What so often happens in the relationships of individuals happened in those between Russia and Bulgaria. Russia naturally enough expected Bulgaria to be grateful for the really large amount of blood and treasure which its liberation had cost Russia, and, moreover, expected its gratitude to take the form of docility and a general acquiescence in all the suggestions and wishes expressed by its liberator. Bulgaria was no doubt deeply grateful, but never had the slightest intention of expressing its gratitude in the desired way; on the contrary, like most people who have regained a long-lost and unaccustomed freedom of action or been put under an obligation, it appeared touchy and jealous of its right to an independent judgement. It is often assumed by Russophobe writers that Russia wished and intended to make a Russian province of Bulgaria, but this is very unlikely; the geographical configuration of the Balkan peninsula would not lend itself to its incorporation in the Russian Empire, the existence between the two of the compact and vigorous national block of Rumania, a Latin race and then already an independent state, was an insurmountable obstacle, and, finally, it is quite possible for Russia to obtain possession or control of Constantinople without owning all the intervening littoral.
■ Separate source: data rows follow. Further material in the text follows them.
- Shigella dysenteriae serotype 1 (strain Sd197): aat, Leucyl/phenylalanyl-tRNA--protein transferase (Q32E04; by sequence model)
- Shigella flexneri: aat, Leucyl/phenylalanyl-tRNA--protein transferase (P0A8P2)
- Shigella flexneri serotype 5b (strain 8401): aat, Leucyl/phenylalanyl-tRNA--protein transferase (Q0T8P1; by sequence model)
- Shigella sonnei (strain Ss046): aat, Leucyl/phenylalanyl-tRNA--protein transferase (Q3Z3N5; by sequence model)
- Sinorhizobium fredii (strain NBRC 101917 / NGR234): aat, Leucyl/phenylalanyl-tRNA--protein transferase (C3MAB3; by sequence model)
- Sinorhizobium medicae (strain WSM419) (Ensifer medicae): aat, Leucyl/phenylalanyl-tRNA--protein transferase (A6U825; by sequence model)
- Solidesulfovibrio magneticus (strain ATCC 700980 / DSM 13731 / RS-1) (Desulfovibrio magneticus): aat, Leucyl/phenylalanyl-tRNA--protein transferase (C4XT58; by sequence model)
- Stutzerimonas stutzeri (strain A1501) (Pseudomonas stutzeri): aat, Leucyl/phenylalanyl-tRNA--protein transferase (A4VLV3; by sequence model)
- Sulfurimonas denitrificans (strain ATCC 33889 / DSM 1251) (Thiomicrospira denitrificans (strain ATCC 33889 / DSM 1251)): aat, Leucyl/phenylalanyl-tRNA--protein transferase (Q30TE4; by sequence model)
- Synechococcus sp. (strain JA-2-3B'a(2-13)) (Cyanobacteria bacterium Yellowstone B-Prime): aat, Leucyl/phenylalanyl-tRNA--protein transferase (Q2JMZ3; by sequence model)
- Synechococcus sp. (strain JA-3-3Ab) (Cyanobacteria bacterium Yellowstone A-Prime): aat, Leucyl/phenylalanyl-tRNA--protein transferase (Q2JWL1; by sequence model)
- Synechocystis sp. (strain ATCC 27184 / PCC 6803 / Kazusa): aat, Leucyl/phenylalanyl-tRNA--protein transferase (P73571; by sequence model)
- Syntrophobacter fumaroxidans (strain DSM 10017 / MPOB): aat, Leucyl/phenylalanyl-tRNA--protein transferase (A0LE95; by sequence model)
- Syntrophotalea carbinolica (strain DSM 2380 / NBRC 103641 / GraBd1) (Pelobacter carbinolicus): aat, Leucyl/phenylalanyl-tRNA--protein transferase (Q3A2A9; by sequence model)
- Syntrophus aciditrophicus (strain SB): aat, Leucyl/phenylalanyl-tRNA--protein transferase (Q2LQL0; by sequence model)
- Teredinibacter turnerae (strain ATCC 39867 / T7901): aat, Leucyl/phenylalanyl-tRNA--protein transferase (C5BIJ8; by sequence model)
- Thermodesulfovibrio yellowstonii (strain ATCC 51303 / DSM 11347 / YP87): aat, Leucyl/phenylalanyl-tRNA--protein transferase (B5YGC5; by sequence model)
- Thermosynechococcus vestitus (strain NIES-2133 / IAM M-273 / BP-1): aat, Leucyl/phenylalanyl-tRNA--protein transferase (Q8DKJ8; by sequence model)
- Thiobacillus denitrificans (strain ATCC 25259 / T1): aat, Leucyl/phenylalanyl-tRNA--protein transferase (Q3SH93; by sequence model)
- Tolumonas auensis (strain DSM 9187 / NBRC 110442 / TA 4): aat, Leucyl/phenylalanyl-tRNA--protein transferase (C4L944; by sequence model)
- Trichormus variabilis (strain ATCC 29413 / PCC 7937) (Anabaena variabilis): aat, Leucyl/phenylalanyl-tRNA--protein transferase (Q3MCD0; by sequence model)
- Vibrio atlanticus (strain LGP32) (Vibrio splendidus (strain Mel32)): aat, Leucyl/phenylalanyl-tRNA--protein transferase (B7VM36; by sequence model)
- Vibrio campbellii (strain ATCC BAA-1116): aat, Leucyl/phenylalanyl-tRNA--protein transferase (A7N1L9; by sequence model)
- Vibrio cholerae serotype O1 (strain ATCC 39315 / El Tor Inaba N16961): aat, Leucyl/phenylalanyl-tRNA--protein transferase (Q9KRA7; by sequence model)
- Vibrio cholerae serotype O1 (strain ATCC 39541 / Classical Ogawa 395 / O395): aat, Leucyl/phenylalanyl-tRNA--protein transferase (A5F7F1; by sequence model)
- Vibrio cholerae serotype O1 (strain M66-2): aat, Leucyl/phenylalanyl-tRNA--protein transferase (C3LN57; by sequence model)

That Russia should wish to have a controlling voice in the destinies of Bulgaria and in those of the whole peninsula was natural, and it was just as natural that Bulgaria should resent its pretensions. The eventual result of this, however, was that Bulgaria inevitably entered the sphere of Austrian and ultimately of German influence or rather calculation, a contingency probably not foreseen by its statesmen at the time, and whose full meaning, even if it had, would not have been grasped by them.
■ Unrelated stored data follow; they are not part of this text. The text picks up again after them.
A compound

## Properties
  Formula: C8H9NO2
  Exact mass: 151.0633
  Mol weight: 151.16

## Reactions
  this compound + [Reduced NADPH---hemoprotein reductase] + Oxygen <=> (S)-4-Hydroxymandelonitrile + [Oxidized NADPH---hemoprotein reductase] + 2 H2O (R05728, EC 1.14.14.37)
  N,N-Dihydroxy-L-tyrosine <=> this compound + CO2 + H2O (R07190, EC 1.14.14.36)
  L-Tyrosine + 2 Oxygen + 2 [Reduced NADPH---hemoprotein reductase] <=> this compound + 2 [Oxidized NADPH---hemoprotein reductase] + 3 H2O + CO2 (R10671, EC 1.14.14.36)
  this compound + L-Cysteine + NADPH + Oxygen + H+ <=> S-(Hydroxyphenylacetothiohydroximoyl)-L-cysteine + NADP+ + 2 H2O (R10672, EC 1.14.14.45)
  this compound <=> (Z)-4-Hydroxyphenylacetaldehyde oxime (R11442, EC 1.14.14.37)

## Pathways
  Cyanoamino acid metabolism (map00460)
  Metabolic pathways (map01100)
  Biosynthesis of secondary metabolites (map01110)
  2-Oxocarboxylic acid metabolism (map01210)

## Modules
  Cyanogenic glycoside biosynthesis, tyrosine => dhurrin (M00369)

This compound is (E)-4-Hydroxyphenylacetaldoxime.
KEGG compound C04350
Also called: (E)-4-Hydroxyphenylacetaldehyde oxime; (E)-[4-Hydroxyphenylacetaldehyde oxime]

## Cross-references
  PubChem: 6999
  ChEBI: 15666
  J-GLOBAL: J2.750.202D J640.420K
Reaction: FADH2 (MNXM1105762) [side 1] + 2 H(+) (MNXM1) [side 1] + fumarate (MNXM737340) [side 2] = FAD (MNXM1364149) [side 1] + succinate (MNXM25) [side 2]
Mass and charge balanced. Transport between compartments.
Compounds:
- FADH2 (MNXM1105762; chebi:58307), C27H33N9O15P2, charge -2, SMILES CC1=CC2=C(C=C1C)N(C[C@H](O)[C@H](O)[C@H](O)COP(=O)([O-])OP(=O)([O-])OC[C@H]1O[C@@H](N3C=NC4=C3N=CN=C4N)[C@H](O)[C@@H]1O)C1=C(N2)C(=O)NC(=O)N1
- H(+) (MNXM1; mnx:PROTON), H, charge 1, SMILES [H+]
- fumarate (MNXM737340; chebi:29806), C4H2O4, charge -2, SMILES O=C([O-])/C=C/C(=O)[O-]
- FAD (MNXM1364149; chebi:57692), C27H33N9O15P2, charge 0, SMILES CC1=CC2=C(C=C1C)N(C[C@H](O)[C@H](O)[C@H](O)COP(=O)(O)OP(=O)(O)OC[C@H]1O[C@@H](N3C=NC4=C3N=CN=C4N)[C@H](O)[C@@H]1O)C1=NC(=O)NC(=O)C1=N2
- succinate (MNXM25; chebi:30031), C4H4O4, charge -2, SMILES O=C([O-])CCC(=O)[O-]

The same reaction in each source database:
- ModelSEED: Fumarate [outside] + FADH2 [inside] = FAD [inside] + Succinate [outside]

Names: Fumarate reductase; YEL047C

Source identifiers: ModelSEED rxn09753
MetaNetX MNXR153604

The Bulgarians, whatever the origin and the ingredients of their nationality, are by language a purely Slavonic people; their ancestors were the pioneers of Slavonic civilization as expressed in its monuments of theological literature. Nevertheless, they have never been enthusiastic Pan-Slavists, any more than the Dutch have ever been ardent Pan-Germans; it is as unreasonable to expect such a thing of the one people as it is of the other. The Bulgarians indeed think themselves superior to the Slavs by reason of the warlike and glorious traditions of the Tartar tribe that gave them their name and infused the Asiatic element into their race, thus endowing them with greater stability, energy, and consistency than is possessed by purely Slav peoples. These latter, on the other hand, and notably the Serbians, for the same reason affect contempt for the mixture of blood and for what they consider the Mongol characteristics of the Bulgarians. What is certain is that between Bulgarians and Germans (including German Austrians and Magyars) there has never existed that elemental, ineradicable, and insurmountable antipathy which exists between German (and Magyar) and Slav wherever the two races are contiguous, from the Baltic to the Adriatic; nothing is more remarkable than the way in which the Bulgarian people has been flattered, studied, and courted in Austria-Hungary and Germany, during the last decade, to the detriment of the purely Slav Serb race with whom it is always compared. The reason is that with the growth of the Serb national movement, from 1903 onwards, Austria-Hungary and Germany felt an instinctive and perfectly well-justified fear of the Serb race, and sought to neutralize the possible effect of its growing power by any possible means.